O olhar afiado do jovem nobre percorreu pela região, se deparando com as expressões curiosas e confusas das pessoas em ver duas pessoas fora do padrão local na área. Alguns barcos presos perto das casas, redes de pesca no varal e um cheiro pesado de salitre e peixe fresco no ar.
O que realmente chamou sua atenção foi uma casa de dois andares, que estava firmada no solo e não sobre a região lamacenta como as outras casas. Não apenas isso, mas tinham três homens na entrada da casa, que embora aparentassem casualidade, estavam consideravelmente atentos.
— Acho que já estamos perto, querida — respondeu Leonard.
Seus passos os guiaram até a residência, que ao olhar mais de perto, apresentava a sua decadência. O primeiro andar estava completamente esburacado e não tinha qualquer fonte decente de iluminação. Os outros andares não aparentavam ser muito diferentes. Claramente ninguém vivia ali, era apenas um lugar temporário.
Ao ver aquelas duas pessoas estranhas se aproximando, os homens imediatamente ficaram na defensiva. Eles não usavam coletes, botas ou qualquer tipo de equipamento de proteção especializado. Porém, não estavam nem um pouco desarmados. Alguns estavam equipados com pistolas semiautomáticas, outros tinham fuzis pendurados em seus ombros.
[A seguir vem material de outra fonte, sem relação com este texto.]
GO term: ribosomal large subunit binding
Species: Rattus norvegicus
Database: Gene Ontology annotations
Description: Binding to a large ribosomal subunit.
Identifier: GO:0043023
Parent terms: is a ribosome binding
Child terms with annotated genes: mitochondrial large ribosomal subunit binding (10)
Aspect: molecular function
Evidence codes: IBA biological aspect of ancestor; IDA direct assay; IEA electronic annotation; ISO sequence orthology; ISS sequence or structural similarity

Genes annotated directly (11):
- Zfp574 (zinc finger protein 574): enables, ISS; IEA; ISO
- Rbm3 (RNA binding motif protein 3): enables, IBA; ISO
- Mtres1 (mitochondrial transcription rescue factor 1): enables, IEA; ISO
- Dhx33 (DEAH-box helicase 33): enables, IEA; ISO
- Eif6 (eukaryotic translation initiation factor 6): enables, IBA; IEA
- Mrrf (mitochondrial ribosome recycling factor): enables, IBA
- Nmd3 (NMD3 ribosome export adaptor): enables, IEA; IBA; ISO
- AABR07064719.2: enables, IBA; IEA
- Ltn1 (listerin E3 ubiquitin protein ligase 1): enables, IBA
- Ola1 (Obg-like ATPase 1): enables, IEA
- Eif1a (eukaryotic translation initiation factor 1A): enables, IDA PMID:9191023

Genes annotated directly: enables, ISO (5):
Cpsf6 Npm1 Gtpbp6 Mtrfr Nemf

Further genes annotated to more specific terms (9):
Gtpbp10, Malsu1, Mief1, Mpv17l2, Mrm2, Mterf4, Mtg2, Ndufab1, Nsun4
GO term: AP-3 adaptor complex
Species: Xenopus laevis
Database: Gene Ontology annotations
Description: A heterotetrameric AP-type membrane coat adaptor complex that consists of beta3, delta, mu3 and sigma3 subunits and is found associated with endosomal membranes. AP-3 does not appear to associate with clathrin in all organisms. In at least humans, the AP-3 complex can be heterogeneric due to the existence of multiple subunit isoforms encoded by different genes (beta3A and beta3B, mu3A and mu3B, and sigma3A and sigma3B).
Identifier: GO:0030123
Parent terms: is a AP-type membrane coat adaptor complex
Aspect: cellular component
Evidence codes: IEA electronic annotation

Genes annotated directly: part of, IEA (6):
ap3b1.L, ap3b2.S, ap3d1.L, ap3d1.S, ap3s1.S, ap3s2.S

— Ei, aqui não é lugar para você estar andando, playboy — disse um deles, tomando a frente enquanto os outros apenas observavam o que acontecia.
Leonard não recuou um único passo, mesmo vendo a pistola destravada. Seus olhos fitaram diretamente o homem na sua frente.
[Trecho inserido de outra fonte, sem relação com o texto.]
# cognitive disorder

Organism: Drosophila melanogaster
Source: Alliance of Genome Resources disease annotations
Further genes annotated only to more specific terms: 709
Evidence codes: IEA electronic annotation

A disease of mental health that affects cognitive functions including memory processing, perception and problem solving.

Associated genes (25):
- nAChRalpha5 (nicotinic Acetylcholine Receptor alpha5): implicated via orthology, IEA based on Chrna7 (Rno)
- kuz (kuzbanian): marker via orthology, IEA based on Adam10 (Rno)
- NKAIN (Na,K-ATPase Interacting): implicated via orthology, IEA based on NKAIN2 (Hsa)
- Dif (Dorsal-related immunity factor): marker via orthology, IEA based on Rela (Rno)
- Dsp1 (Dorsal switch protein 1): marker via orthology, IEA based on Hmgb1 (Rno)
- Nmdar2 (NMDA receptor 2): marker via orthology, IEA based on Grin2a (Rno), Grin2b (Rno)
- dl (dorsal): marker via orthology, IEA based on Rela (Rno)
- CG7497 (uncharacterized protein): implicated via orthology, IEA based on Ptger2 (Rno)
- Nmdar1 (NMDA receptor 1): marker via orthology, IEA based on Grin1 (Rno)
- para (paralytic): implicated via orthology, IEA based on SCN8A (Hsa)
- 5-HT7 (5-hydroxytryptamine (serotonin) receptor 7): implicated via orthology, IEA based on Htr7 (Rno)
- Eph (Eph receptor tyrosine kinase): marker via orthology, IEA based on EPHB2 (Hsa)
- Spn (Spinophilin): marker via orthology, IEA based on Ppp1r9b (Rno)
- tau (tau): implicated via orthology, IEA based on Mapt (Rno)
- cocoon (cocoon): marker via orthology, IEA based on TARDBP (Hsa)
- Kul (Kuzbanian-like): marker via orthology, IEA based on Adam10 (Rno)
- Appl (beta amyloid protein precursor-like): marker via orthology, IEA based on App (Rno) | implicated via orthology, IEA based on APP (Hsa)
- nAChRalpha7 (nicotinic Acetylcholine Receptor alpha7): implicated via orthology, IEA based on Chrna7 (Rno)
- Hsp83 (Heat shock protein 83): marker via orthology, IEA based on HSP90AA1 (Hsa)
- Dys (Dystrophin): implicated via orthology, IEA based on DMD (Hsa)
- pll (pelle): marker via orthology, IEA based on Irak1 (Rno)
- nAChRalpha6 (nicotinic Acetylcholine Receptor alpha6): implicated via orthology, IEA based on Chrna7 (Rno)
- Arp3 (Actin-related protein 3): marker via orthology, IEA based on Actr3 (Rno)
- Lamp1 (Lamp1): implicated via orthology, IEA based on Lamp2 (Rno)
- TBPH (TAR DNA-binding protein-43 homolog): marker via orthology, IEA based on TARDBP (Hsa)

Identifier: DOID:1561
Synonyms: Clerambault syndrome; cognition disorder; Cognition Disorders; cognitive disease; Delirium, Dementia, Amnestic, Cognitive Disorders; Kandinsky Syndrome
Parent terms: is a disease of mental health
Child terms with annotated genes: X-linked female-restricted neurodegenerative disorder with Parkinsonism and cognitive impairment (1); Huntington's disease-like 2 (1); amnestic disorder (7); Huntington's disease (81); dementia (467); anxiety disorder (66); psychotic disorder (218); mood disorder (191); subacute delirium (22); Cognitive Dysfunction (2)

— Eu estou bem onde quero estar. Tenho negócios para tratar com o homem que está no segundo andar dessa casa que você diz estar protegendo — respondeu Leonard, friamente.
Os três homens começaram a rir. Não era todo dia que um playboy e uma patricinha apareciam na sua frente e os desafiavam.
— Você deve tá maluco, né? — disse o homem, ainda rindo. Então, sua mão deu três tapas leves no rosto de Leonard, em um claro sinal de desprezo. — Pega a sua vadia e saia daqui enquanto ainda estou de bom humor.
Leonard calmamente alcançou seu bolso e pegou um lenço umedecido, passando na região onde a mão daquele bandido de quinta categoria o ousou tocar. Sua paciência estava tão fina quanto aquele lenço.
— Você poderia aproveitar esse bom humor para comprar um enxaguante bucal — disse ela, abanando o nariz. — Acho que seria mais agradável estar dormindo em uma peixaria do que tolerar essa sua boca.
O homem virou sua atenção para Denise, nem um pouco satisfeito com aquelas palavras.
— Você tem a boca bem aberta, hein? — disse ele, colocando as mãos em seus ombros delicados. — Que tal eu e meus colegas ali te mostrar o que você pode fazer com essa boquinha de veludo.
Leonard deu dois passos para a sua esquerda, se afastando da sua namorada. Então, ela gentilmente colocou sua mão no rosto do homem que estava tentando intimidá-la, formando um gentil sorriso cínico em sua face.
— Ordem Sulfúrica: Lago de Fogo e Enxofre! — conjurou.